As a youngster in Israel, Benjamin Kahn's greatest pleasure was to go snorkeling with his dad in the Red Sea. The reefs of Eilat were an underwater wonderland, where forests of coral teemed with sea horses and with schools of pulsing, multicolored fish that looked as though they had been splashed by a clown's paintbrush.
Kahn studied marine biology and left Israel for the U.S. and Australia to help tend the investments of his father, Morris, a software and telecommunications billionaire. When he came back in 2000 to live in Israel and dive again regularly in the sea of his childhood, Kahn was horrified by what he saw: the once-azure water was now murky. The Red Sea reef had possessed the greatest variety of coral and undersea life anywhere in the world. But most of the vibrantly colored fish were now gone. All but the hardiest of 30 coral species had died off, and the reef itself had withered into a sandy, underwater boneyard. "I knew that if the reef was going to survive, someone had to fight for it," says Kahn.
He was uniquely placed for the battle: he had expertise (his family owns seven giant aquarium parks around the world, including one in Eilat) and he had lots of money. First, Kahn tapped his family's marine-park scientists to come up with new ways of regrowing the battered coral. Today, after every storm, Kahn and his divers collect the fragments and give them to 5,000 school kids to grow like saltwater saplings for months in classroom tubs. Then divers carefully glue the living fragments back onto the reef.
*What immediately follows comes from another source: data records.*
Carbon fixation in Nitrosomonas europaea
Subsystem of iGC535_Toluene (abzuniga22/gem3), a genome-scale metabolic model of Nitrosomonas europaea. It holds 4 reactions and 4 genes.

1. Phosphoribulokinase (PRUK), EC 2.7.1.19
   ATP + D-Ribulose 5-phosphate -> ADP + H+ + D-Ribulose 1,5-bisphosphate  (cytosol)
   Genes: ALW85_RS07710

2. Ribulose-bisphosphate carboxylase (RBPC), EC 4.1.1.39
   CO2 + H2O + D-Ribulose 1,5-bisphosphate -> 2 3-Phospho-D-glycerate + 2 H+  (cytosol)
   Genes: (ALW85_RS09995) and (ALW85_RS10000)

3. Ribulose-bisphosphate carboxylase (RBCh), EC 1.13.11, 4.1.1.39
   O2 + D-Ribulose 1,5-bisphosphate -> 3-Phospho-D-glycerate + 2 H+ + 2-Phosphoglycolate  (cytosol)
   Genes: (ALW85_RS09995) and (ALW85_RS10000)

4. Sedoheptulose-bisphosphatase (SBP), EC 3.1.3.11, 3.1.3.37
   H2O + Sedoheptulose 1,7-bisphosphate -> Phosphate + Sedoheptulose 7-phosphate  (cytosol)
   Genes: ALW85_RS02755
Pyrimidine metabolism in Lactiplantibacillus plantarum
Subsystem of Lactobacillus plantarum strain Nizo2262 (Tjmoutinho/Lactobacillus), a genome-scale metabolic model of Lactiplantibacillus plantarum. It holds 42 reactions and 43 genes.
The model file names no subsystems; reactions are grouped by the subsystem or pathway that their identifiers have in BiGG, VMH, KEGG or MetaCyc.

1. ATP:CMP phosphotransferase, EC 2.7.4.14, 2.7.4.25
   ATP + CMP + H+ ⇌ ADP + CDP  (cytosol)
   Genes: 1590_._236_._peg_._1123

2. 2'-Deoxycytidine diphosphate:oxidized-thioredoxin 2'-oxidoreductase, EC 1.17.4.1
   CDP + trdrd → H2O + dCDP + trdox  (cytosol)
   Genes: (1590_._236_._peg_._1820 or 1590_._236_._peg_._863) and (1590_._236_._peg_._592 or 1590_._236_._peg_._860 or 1590_._236_._peg_._861) and (1590_._236_._peg_._593 or 1590_._236_._peg_._862)

3. ATP:dCDP phosphotransferase, EC 2.7.4.6
   ATP + dCDP ⇌ ADP + dCTP  (cytosol)
   Genes: 1590_._236_._peg_._263

4. ATP:dCMP phosphotransferase, EC 2.7.4.14, 2.7.4.25
   ATP + H+ + dCMP ⇌ ADP + dCDP  (cytosol)
   Genes: 1590_._236_._peg_._1123

5. NADPH:oxidized-thioredoxin oxidoreductase, EC 1.6.4.5, 1.8.1.9
   NADPH + H+ + trdox ⇌ NADP + trdrd  (cytosol)
   Genes: 1590_._236_._peg_._1754 or 1590_._236_._peg_._1975

6. 2'-Deoxyuridine 5'-triphosphate:oxydized-thioredoxin 2'-oxidoreductase, EC 1.17.4.2
   CTP + trdrd → H2O + dCTP + trdox  (cytosol)
   Genes: 1590_._236_._peg_._2464

7. 2'-Deoxyuridine 5'-triphosphate:oxydized-thioredoxin 2'-oxidoreductase, EC 1.17.4.2
   UTP + trdrd → H2O + dUTP + trdox  (cytosol)
   Genes: 1590_._236_._peg_._2464

8. ATP:dUDP phosphotransferase, EC 2.7.4.6
   ATP + dUDP ⇌ ADP + dUTP  (cytosol)
   Genes: 1590_._236_._peg_._263

9. dUTP nucleotidohydrolase, EC 3.6.1.19, 3.6.1.23
   H2O + dUTP → PPi + 2 H+ + dUMP  (cytosol)
   Genes: 1590_._236_._peg_._570 or 1590_._236_._peg_._2714

10. ATP:deoxyuridine 5'-phosphotransferase, EC 2.7.1.21
   ATP + Deoxyuridine ⇌ ADP + H+ + dUMP  (cytosol)
   Genes: 1590_._236_._peg_._1587

11. ATP:dUMP phosphotransferase, EC 2.7.4.4, 2.7.4.9
   ATP + H+ + dUMP ⇌ ADP + dUDP  (cytosol)
   Genes: 1590_._236_._peg_._1365

12. 5,10-Methylenetetrahydrofolate:dUMP C-methyltransferase, EC 2.1.1.45
   5-10-Methylenetetrahydrofolate + dUMP → dTMP + Dihydrofolate  (cytosol)
   Genes: 1590_._236_._peg_._1134

13. ATP:thymidine 5'-phosphotransferase, EC 2.7.1.21
   ATP + Thymidine ⇌ ADP + H+ + dTMP  (cytosol)
   Genes: 1590_._236_._peg_._1587

14. ATP:dTMP phosphotransferase, EC 2.7.4.12, 2.7.4.13, 2.7.4.9
   ATP + H+ + dTMP ⇌ ADP + dTDP  (cytosol)
   Genes: 1590_._236_._peg_._606

15. ATP:dTDP phosphotransferase, EC 2.7.4.6
   ATP + dTDP ⇌ ADP + TTP  (cytosol)
   Genes: 1590_._236_._peg_._263

16. 2'-Deoxyuridine 5'-diphosphate:oxidized-thioredoxin 2'-oxidoreductase, EC 1.17.4.1
   UDP + trdrd → H2O + dUDP + trdox  (cytosol)
   Genes: (1590_._236_._peg_._1820 or 1590_._236_._peg_._863) and (1590_._236_._peg_._592 or 1590_._236_._peg_._860 or 1590_._236_._peg_._861) and (1590_._236_._peg_._593 or 1590_._236_._peg_._862)

17. ATP:CDP phosphotransferase, EC 2.7.4.6
   ATP + CDP ⇌ ADP + CTP  (cytosol)
   Genes: 1590_._236_._peg_._263

18. UTP:ammonia ligase(ADP-forming), EC 6.3.4.2
   ATP + NH3 + UTP ⇌ ADP + Phosphate + CTP + 2 H+  (cytosol)
   Genes: 1590_._236_._peg_._48 or 1590_._236_._peg_._1988

19. dCMP aminohydrolase, EC 3.5.4.12
   H2O + H+ + dCMP → NH3 + dUMP  (cytosol)
   Genes: 1590_._236_._peg_._799

20. Orotidine-5'-phosphate:diphosphate phospho-alpha-D-ribosyl-transferase, EC 2.4.2.10
   PRPP + Orotate → PPi + H+ + Orotidylic acid  (cytosol)
   Genes: 1590_._236_._peg_._1839 or 1590_._236_._peg_._1860

21. orotidine-5'-phosphate carboxy-lyase (UMP-forming), EC 4.1.1.23
   H+ + Orotidylic acid → CO2 + UMP  (cytosol)
   Genes: 1590_._236_._peg_._1840

22. GTP:uridine 5'-phosphotransferase, EC 2.7.1.48
   GTP + Uridine ⇌ GDP + H+ + UMP  (cytosol)
   Genes: 1590_._236_._peg_._1411

23. ATP:UMP phosphotransferase, EC 2.7.4.14, 2.7.4.22, 2.7.4.4
   ATP + H+ + UMP ⇌ ADP + UDP  (cytosol)
   Genes: 1590_._236_._peg_._2226 or 1590_._236_._peg_._1365

24. ATP:uridine 5'-phosphotransferase, EC 2.7.1.48
   ATP + Uridine ⇌ ADP + H+ + UMP  (cytosol)
   Genes: 1590_._236_._peg_._1411

25. ITP:uridine 5'-phosphotransferase, EC 2.7.1.48
   ITP + Uridine ⇌ H+ + IDP + UMP  (cytosol)
   Genes: 1590_._236_._peg_._1411

26. ITP:cytidine 5'-phosphotransferase, EC 2.7.1.48
   ITP + Cytidine ⇌ CMP + H+ + IDP  (cytosol)
   Genes: 1590_._236_._peg_._1123

27. (S)-Dihydroorotate amidohydrolase, EC 3.5.2.3
   H2O + S-Dihydroorotate ⇌ H+ + N-Carbamoyl-L-aspartate  (cytosol)
   Genes: 1590_._236_._peg_._1844

28. GTP:cytidine 5'-phosphotransferase, EC 2.7.1.-, 2.7.1.48
   GTP + Cytidine ⇌ GDP + CMP + H+  (cytosol)
   Genes: 1590_._236_._peg_._1411

29. 2',3'-Cyclic CMP 3'-nucleotidohydrolase, EC 3.1.4.16
   H2O + 2',3'-Cyclic CMP → H+ + 3'-CMP  (cytosol)
   Genes: 1590_._236_._peg_._2720

30. 5,6-Dihydrouracil:NAD+ oxidoreductase, EC 1.3.1.1
   NAD + Hydrouracil ⇌ NADH + H+ + Uracil  (cytosol)
   Genes: 1590_._236_._peg_._1006

31. uracil hydro-lyase (adding D-ribose 5-phosphate;pseudouridine-5'-phosphate-forming), EC 3.2.-.-, 4.2.1.70
   Uracil + ribose-5-phosphate → H2O + Pseudouridine 5'-phosphate  (cytosol)
   Genes: 1590_._236_._peg_._1118 and 1590_._236_._peg_._1211 and 1590_._236_._peg_._3057

32. UMP:diphosphate phospho-alpha-D-ribosyltransferase, EC 2.4.2.9
   Uracil + PRPP → PPi + H+ + UMP  (cytosol)
   Genes: (1590_._236_._peg_._1210 or 1590_._236_._peg_._1846) and 1590_._236_._peg_._1582

33. 2',3'-Cyclic UMP 3'-nucleotidohydrolase, EC 3.1.4.16
   H2O + 2',3'-Cyclic UMP → H+ + 3'-UMP  (cytosol)
   Genes: 1590_._236_._peg_._2720

34. hydrogen-carbonate:L-glutamine amido-ligase (ADP-forming, carbamate-phosphorylating), EC 6.3.5.5
   H2O + 2 ATP + L-Glutamine + H2CO3 → 2 ADP + Phosphate + L-Glutamate + 2 H+ + Carbamoylphosphate  (cytosol)
   Genes: (1590_._236_._peg_._1208 or 1590_._236_._peg_._1842 or 1590_._236_._peg_._25) and (1590_._236_._peg_._1209 or 1590_._236_._peg_._1843 or 1590_._236_._peg_._24)

35. Carbamoyl-phosphate:L-aspartate carbamoyltransferase, EC 2.1.3.2
   L-Aspartate + Carbamoylphosphate → Phosphate + H+ + N-Carbamoyl-L-aspartate  (cytosol)
   Genes: 1590_._236_._peg_._1845

36. ATP:cytidine 5'-phosphotransferase, EC 2.7.1.-, 2.7.1.213, 2.7.1.48
   ATP + Cytidine ⇌ ADP + CMP + H+  (cytosol)
   Genes: 1590_._236_._peg_._1411

37. Deoxycytidine aminohydrolase, EC 3.5.4.14, 3.5.4.5
   H2O + H+ + Deoxycytidine → NH3 + Deoxyuridine  (cytosol)
   Genes: 1590_._236_._peg_._1377

38. Cytidine aminohydrolase, EC 3.5.4.5
   H2O + H+ + Cytidine → NH3 + Uridine  (cytosol)
   Genes: 1590_._236_._peg_._1377

39. 5,6-Dihydrothymine:NAD+ oxidoreductase, EC 1.3.1.1
   NAD + Dihydrothymine ⇌ NADH + H+ + Thymine  (cytosol)
   Genes: 1590_._236_._peg_._1006

40. ATP:UDP phosphotransferase, EC 2.7.4.6
   ATP + UDP ⇌ ADP + UTP  (cytosol)
   Genes: 1590_._236_._peg_._263

41. UTP:L-glutamine amido-ligase (ADP-forming), EC 6.3.4.2
   H2O + ATP + L-Glutamine + UTP → ADP + Phosphate + L-Glutamate + CTP + 2 H+  (cytosol)
   Genes: 1590_._236_._peg_._48 or 1590_._236_._peg_._1988

42. UTP:cytidine 5'-phosphotransferase, EC 2.7.1.48
   UTP + Cytidine ⇌ UDP + CMP + H+  (cytosol)
   Genes: 1590_._236_._peg_._1411

Genes: 1590_._236_._peg_._1123, 1590_._236_._peg_._263, 1590_._236_._peg_._2464, 1590_._236_._peg_._1840, 1590_._236_._peg_._799, 1590_._236_._peg_._1839, 1590_._236_._peg_._1860, 1590_._236_._peg_._1844, 1590_._236_._peg_._1411, 1590_._236_._peg_._2720, 1590_._236_._peg_._1587, 1590_._236_._peg_._1006, 1590_._236_._peg_._1118, 1590_._236_._peg_._1211, 1590_._236_._peg_._3057, 1590_._236_._peg_._1210, 1590_._236_._peg_._1846, 1590_._236_._peg_._1582, 1590_._236_._peg_._48, 1590_._236_._peg_._1988, 1590_._236_._peg_._1845, 1590_._236_._peg_._1208, 1590_._236_._peg_._1842, 1590_._236_._peg_._25, 1590_._236_._peg_._1209, 1590_._236_._peg_._1843, 1590_._236_._peg_._24, 1590_._236_._peg_._1365, 1590_._236_._peg_._1377, 1590_._236_._peg_._1820, 1590_._236_._peg_._863, 1590_._236_._peg_._592, 1590_._236_._peg_._860, 1590_._236_._peg_._861, 1590_._236_._peg_._593, 1590_._236_._peg_._862, 1590_._236_._peg_._2226, 1590_._236_._peg_._570, 1590_._236_._peg_._2714, 1590_._236_._peg_._606, 1590_._236_._peg_._1754, 1590_._236_._peg_._1975, 1590_._236_._peg_._1134
- 6 H2O[endoplasmic reticulum] + KLMA_30539_G3M9 [endoplasmic reticulum] → 6 D-glucose[endoplasmic reticulum] + KLMA_30539_G2M9 [endoplasmic reticulum]. KLMA_30539_ERNG_FLI_NG_Cwh41p_complex ER Glycan trimming I, no gene assigned.
- 6 H2O[endoplasmic reticulum] + KLMA_30539_G2M9 [endoplasmic reticulum] → 6 D-glucose[endoplasmic reticulum] + KLMA_30539_G1M9 [endoplasmic reticulum]. KLMA_30539_ERNG_FLII_NG_Rot2p_complex ER Glycan trimming II, no gene assigned.
- 6 H2O[endoplasmic reticulum] + KLMA_30539_G1M9 [endoplasmic reticulum] → 6 D-glucose[endoplasmic reticulum] + KLMA_30539_M9 [endoplasmic reticulum]. KLMA_30539_ERNG_FLIII_NG_Rot2p_complex ER Glycan trimming III, no gene assigned.
- 6 H2O[endoplasmic reticulum] + KLMA_30539_M9 [endoplasmic reticulum] → 6 D-mannose [endoplasmic reticulum] + KLMA_30539_M8 [endoplasmic reticulum]. KLMA_30539_ERNG_FLIV_NG_Mns1p_complex ER demanosylation I, no gene assigned.
- H2O[endoplasmic reticulum] + GTP [endoplasmic reticulum] + KLMA_30539_M8 [endoplasmic reticulum] → H+[endoplasmic reticulum] + GDP [endoplasmic reticulum] + phosphate [endoplasmic reticulum] + KLMA_30539_M8_COP_coated [endoplasmic reticulum]. KLMA_30539_M8_COPII_TransM_ERGL1B_sec_Sec12p_Sar1p_Sec23p_Sec24p_Bet1p_Bos1p_complex Pre budding complex forming for soluble proteins, no gene assigned.
- KLMA_30539_M8_COP_coated [endoplasmic reticulum] → KLMA 30539 M8 COP coated [cytoplasm]. KLMA_30539_M8_COPII_common_ERGLA_Sec12p_Sar1p_Sec23p_Sec24p_Erv29p COPII formation, no gene assigned.
- H2O [cytoplasm] + GTP [cytoplasm] + KLMA 30539 M8 COP coated [cytoplasm] → H+ [cytoplasm] + phosphate [cytoplasm] + GDP [cytoplasm] + KLMA 30539 M8[Golgi] [Golgi]. KLMA_30539_M8_COPII_common_ERGLA_Ypt1p_Uso1p_bug1p_Bet3p_Bet5p_Trs20p_Trs23p_Trs31p_Trs33p COPII fusion, no gene assigned.
- 16 H2O[endoplasmic reticulum] + 16 ATP [endoplasmic reticulum] + KLMA_30539_M9 [endoplasmic reticulum] → 16 H+[endoplasmic reticulum] + 16 phosphate [endoplasmic reticulum] + 16 ADP [endoplasmic reticulum] + KLMA_30539_M9_misf [endoplasmic reticulum]. KLMA 30539 M9 ERAD misfold sec Kar2p complex, no gene assigned.
- 6 H2O[endoplasmic reticulum] + KLMA_30539_M9_misf_G1 [endoplasmic reticulum] → 6 D-mannose [endoplasmic reticulum] + KLMA_30539_M9_misf_G2 [endoplasmic reticulum]. KLMA_30539_M9_ER demanosylation_s_ERAD3A_sec_Mns1p_complex, no gene assigned.
- 6 H2O[endoplasmic reticulum] + KLMA_30539_M9_misf_G2 [endoplasmic reticulum] → 6 D-mannose [endoplasmic reticulum] + KLMA_30539_M9_misf_G3 [endoplasmic reticulum]. KLMA_30539_M9_ERNG_FL_NG_Htm1p_Pdi1P complex ER demanosylation, no gene assigned.
- 160 H2O[endoplasmic reticulum] + 160 ATP [endoplasmic reticulum] + KLMA_30539_M9_misf2 [endoplasmic reticulum] → 160 H+[endoplasmic reticulum] + 160 phosphate [endoplasmic reticulum] + 160 ADP [endoplasmic reticulum] + KLMA_30539_M9_misfolding_acc [endoplasmic reticulum]. KLMA 30539 M9 cycle accumulation sec acc kar2p complex, no gene assigned.
- 5 H2O[endoplasmic reticulum] + KLMA_30545_G3M9 [endoplasmic reticulum] → 5 D-glucose[endoplasmic reticulum] + KLMA_30545_G2M9 [endoplasmic reticulum]. KLMA_30545_ERNG_FLI_NG_Cwh41p_complex ER Glycan trimming I, no gene assigned.
- 5 H2O[endoplasmic reticulum] + KLMA_30545_G2M9 [endoplasmic reticulum] → 5 D-glucose[endoplasmic reticulum] + KLMA_30545_G1M9 [endoplasmic reticulum]. KLMA_30545_ERNG_FLII_NG_Rot2p_complex ER Glycan trimming II, no gene assigned.
- 5 H2O[endoplasmic reticulum] + KLMA_30545_G1M9 [endoplasmic reticulum] → 5 D-glucose[endoplasmic reticulum] + KLMA_30545_M9 [endoplasmic reticulum]. KLMA_30545_ERNG_FLIII_NG_Rot2p_complex ER Glycan trimming III, no gene assigned.
- 5 H2O[endoplasmic reticulum] + KLMA_30545_M9 [endoplasmic reticulum] → 5 D-mannose [endoplasmic reticulum] + KLMA_30545_M8 [endoplasmic reticulum]. KLMA_30545_ERNG_FLIV_NG_Mns1p_complex ER demanosylation I, no gene assigned.
- H2O[endoplasmic reticulum] + GTP [endoplasmic reticulum] + KLMA_30545_M8 [endoplasmic reticulum] → H+[endoplasmic reticulum] + GDP [endoplasmic reticulum] + phosphate [endoplasmic reticulum] + KLMA_30545_M8_COP_coated [endoplasmic reticulum]. KLMA_30545_M8_COPII_TransM_ERGL1B_sec_Sec12p_Sar1p_Sec23p_Sec24p_Bet1p_Bos1p_complex Pre budding complex forming for soluble proteins, no gene assigned.
- KLMA_30545_M8_COP_coated [endoplasmic reticulum] → KLMA 30545 M8 COP coated [cytoplasm]. KLMA_30545_M8_COPII_common_ERGLA_Sec12p_Sar1p_Sec23p_Sec24p_Erv29p COPII formation, no gene assigned.
- H2O [cytoplasm] + GTP [cytoplasm] + KLMA 30545 M8 COP coated [cytoplasm] → H+ [cytoplasm] + phosphate [cytoplasm] + GDP [cytoplasm] + KLMA 30545 M8[Golgi] [Golgi]. KLMA_30545_M8_COPII_common_ERGLA_Ypt1p_Uso1p_bug1p_Bet3p_Bet5p_Trs20p_Trs23p_Trs31p_Trs33p COPII fusion, no gene assigned.
- 10 H2O[endoplasmic reticulum] + 10 ATP [endoplasmic reticulum] + KLMA_30545_M9 [endoplasmic reticulum] → 10 H+[endoplasmic reticulum] + 10 phosphate [endoplasmic reticulum] + 10 ADP [endoplasmic reticulum] + KLMA_30545_M9_misf [endoplasmic reticulum]. KLMA 30545 M9 ERAD misfold sec Kar2p complex, no gene assigned.
- 5 H2O[endoplasmic reticulum] + KLMA_30545_M9_misf_G1 [endoplasmic reticulum] → 5 D-mannose [endoplasmic reticulum] + KLMA_30545_M9_misf_G2 [endoplasmic reticulum]. KLMA_30545_M9_ER demanosylation_s_ERAD3A_sec_Mns1p_complex, no gene assigned.
- 5 H2O[endoplasmic reticulum] + KLMA_30545_M9_misf_G2 [endoplasmic reticulum] → 5 D-mannose [endoplasmic reticulum] + KLMA_30545_M9_misf_G3 [endoplasmic reticulum]. KLMA_30545_M9_ERNG_FL_NG_Htm1p_Pdi1P complex ER demanosylation, no gene assigned.
- 100 H2O[endoplasmic reticulum] + 100 ATP [endoplasmic reticulum] + KLMA_30545_M9_misf2 [endoplasmic reticulum] → 100 H+[endoplasmic reticulum] + 100 phosphate [endoplasmic reticulum] + 100 ADP [endoplasmic reticulum] + KLMA_30545_M9_misfolding_acc [endoplasmic reticulum]. KLMA 30545 M9 cycle accumulation sec acc kar2p complex, no gene assigned.
- 15 H2O[endoplasmic reticulum] + 15 ATP [endoplasmic reticulum] + KLMA_30583 [endoplasmic reticulum] → 15 H+[endoplasmic reticulum] + 15 phosphate [endoplasmic reticulum] + 15 ADP [endoplasmic reticulum] + KLMA_30583_misf [endoplasmic reticulum]. KLMA 30583 ERAD misfold sec Kar2p complex, no gene assigned.
- 150 H2O[endoplasmic reticulum] + 150 ATP [endoplasmic reticulum] + KLMA_30583_misf2 [endoplasmic reticulum] → 150 H+[endoplasmic reticulum] + 150 phosphate [endoplasmic reticulum] + 150 ADP [endoplasmic reticulum] + KLMA_30583_misfolding_acc [endoplasmic reticulum]. KLMA 30583 cycle accumulation sec acc kar2p complex, no gene assigned.
- H2O[endoplasmic reticulum] + GTP [endoplasmic reticulum] + KLMA_30583 [endoplasmic reticulum] → H+[endoplasmic reticulum] + GDP [endoplasmic reticulum] + phosphate [endoplasmic reticulum] + KLMA_30583_COP_coated [endoplasmic reticulum]. KLMA_30583_COPII_TransM_ERGL1B_sec_Sec12p_Sar1p_Sec23p_Sec24p_Bet1p_Bos1p_complex Pre budding complex forming for soluble proteins, no gene assigned.
- KLMA_30583_COP_coated [endoplasmic reticulum] → KLMA 30583 COP coated [cytoplasm]. KLMA_30583_COPII_common_ERGLA_Sec12p_Sar1p_Sec23p_Sec24p_Erv29p COPII formation, no gene assigned.
- H2O [cytoplasm] + GTP [cytoplasm] + KLMA 30583 COP coated [cytoplasm] → H+ [cytoplasm] + phosphate [cytoplasm] + GDP [cytoplasm] + KLMA_30583[Golgi] [Golgi]. KLMA_30583_COPII_common_ERGLA_Ypt1p_Uso1p_bug1p_Bet3p_Bet5p_Trs20p_Trs23p_Trs31p_Trs33p COPII fusion, no gene assigned.
- 17 H2O[endoplasmic reticulum] + 17 ATP [endoplasmic reticulum] + KLMA_30595 [endoplasmic reticulum] → 17 H+[endoplasmic reticulum] + 17 phosphate [endoplasmic reticulum] + 17 ADP [endoplasmic reticulum] + KLMA_30595_misf [endoplasmic reticulum]. KLMA 30595 ERAD misfold sec Kar2p complex, no gene assigned.
- 170 H2O[endoplasmic reticulum] + 170 ATP [endoplasmic reticulum] + KLMA_30595_misf2 [endoplasmic reticulum] → 170 H+[endoplasmic reticulum] + 170 phosphate [endoplasmic reticulum] + 170 ADP [endoplasmic reticulum] + KLMA_30595_misfolding_acc [endoplasmic reticulum]. KLMA 30595 cycle accumulation sec acc kar2p complex, no gene assigned.
- H2O[endoplasmic reticulum] + GTP [endoplasmic reticulum] + KLMA_30595 [endoplasmic reticulum] → H+[endoplasmic reticulum] + GDP [endoplasmic reticulum] + phosphate [endoplasmic reticulum] + KLMA_30595_COP_coated [endoplasmic reticulum]. KLMA_30595_COPII_TransM_ERGL1B_sec_Sec12p_Sar1p_Sec23p_Sec24p_Bet1p_Bos1p_complex Pre budding complex forming for soluble proteins, no gene assigned.
- KLMA_30595_COP_coated [endoplasmic reticulum] → KLMA 30595 COP coated [cytoplasm]. KLMA_30595_COPII_common_ERGLA_Sec12p_Sar1p_Sec23p_Sec24p_Erv29p COPII formation, no gene assigned.
- H2O [cytoplasm] + GTP [cytoplasm] + KLMA 30595 COP coated [cytoplasm] → H+ [cytoplasm] + phosphate [cytoplasm] + GDP [cytoplasm] + KLMA_30595[Golgi] [Golgi]. KLMA_30595_COPII_common_ERGLA_Ypt1p_Uso1p_bug1p_Bet3p_Bet5p_Trs20p_Trs23p_Trs31p_Trs33p COPII fusion, no gene assigned.
- 14 H2O[endoplasmic reticulum] + 14 ATP [endoplasmic reticulum] + KLMA_30601 [endoplasmic reticulum] → 14 H+[endoplasmic reticulum] + 14 phosphate [endoplasmic reticulum] + 14 ADP [endoplasmic reticulum] + KLMA_30601_misf [endoplasmic reticulum]. KLMA 30601 ERAD misfold sec Kar2p complex, no gene assigned.
- 140 H2O[endoplasmic reticulum] + 140 ATP [endoplasmic reticulum] + KLMA_30601_misf2 [endoplasmic reticulum] → 140 H+[endoplasmic reticulum] + 140 phosphate [endoplasmic reticulum] + 140 ADP [endoplasmic reticulum] + KLMA_30601_misfolding_acc [endoplasmic reticulum]. KLMA 30601 cycle accumulation sec acc kar2p complex, no gene assigned.
One subsystem of SRR9219933.asm1 (Gibbons-Lab/2021_microbiome_course_data), a genome-scale metabolic model of an organism or community that the file does not name: 3 reactions and 2 genes.
The model file names no subsystems; reactions are grouped by the subsystem or pathway that their identifiers have in BiGG, VMH, KEGG or MetaCyc.

reaction | equation | compartment | EC | gene rule | PMID
3 hydroxyacyl CoA dehydrogenase  acetoacetyl CoA | Acetoacetyl-CoA + H+ + NADH <-> S 3 Hydroxybutyryl CoA + NAD+ | cytosol | 1.1.1.35 | k141_46_666 | -
3 hydroxyacyl CoA dehydrogenase | 3-Hydroxy-2-methylpropanoate + NAD+ -> H+ + S Methylmalonate semialdehyde + NADH | cytosol | - | k141_46_666 | -
B-ketoacyl synthetase (n-C14:0) | Acetyl-CoA + 17 H+ + 6 Malonyl CoA + 12 NADPH -> 6 CO2 + 7 CoA + 5 H2O + 12 NADP+ + Tetradecanoate (n-C14:0) | cytosol | 2.3.1.41 | k141_46_749 | -

Genes: k141_46_666, k141_46_749

Subsystem: Lipids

But his toughest fight was on land, against politicians and businessmen. Kahn's experts figured out that the reef began dying when giant fish farms, which provide 15% of the fish on Israeli tables, were built in 1997. These cages were spewing tons of uneaten food and excrement onto the reef. "It was the same as if a town of 60,000 people were dumping its sewage straight into the sea," says Kahn. Acting through Zalul, an Israeli clean-water advocacy group, Kahn fought the powerful lobby of fish-cage owners in the courts and won. A third of the cages were dismantled last year, and the Israeli courts ruled that remaining cages must be cleared away by mid-2008. "When all the cages are gone, maybe the reef can revive itself," says Kahn. "It's our only chance to regain the amazing vibrancy the reef once had." Meanwhile, Kahn can usually be found several fathoms down, tending his reef like a deep-sea gardener.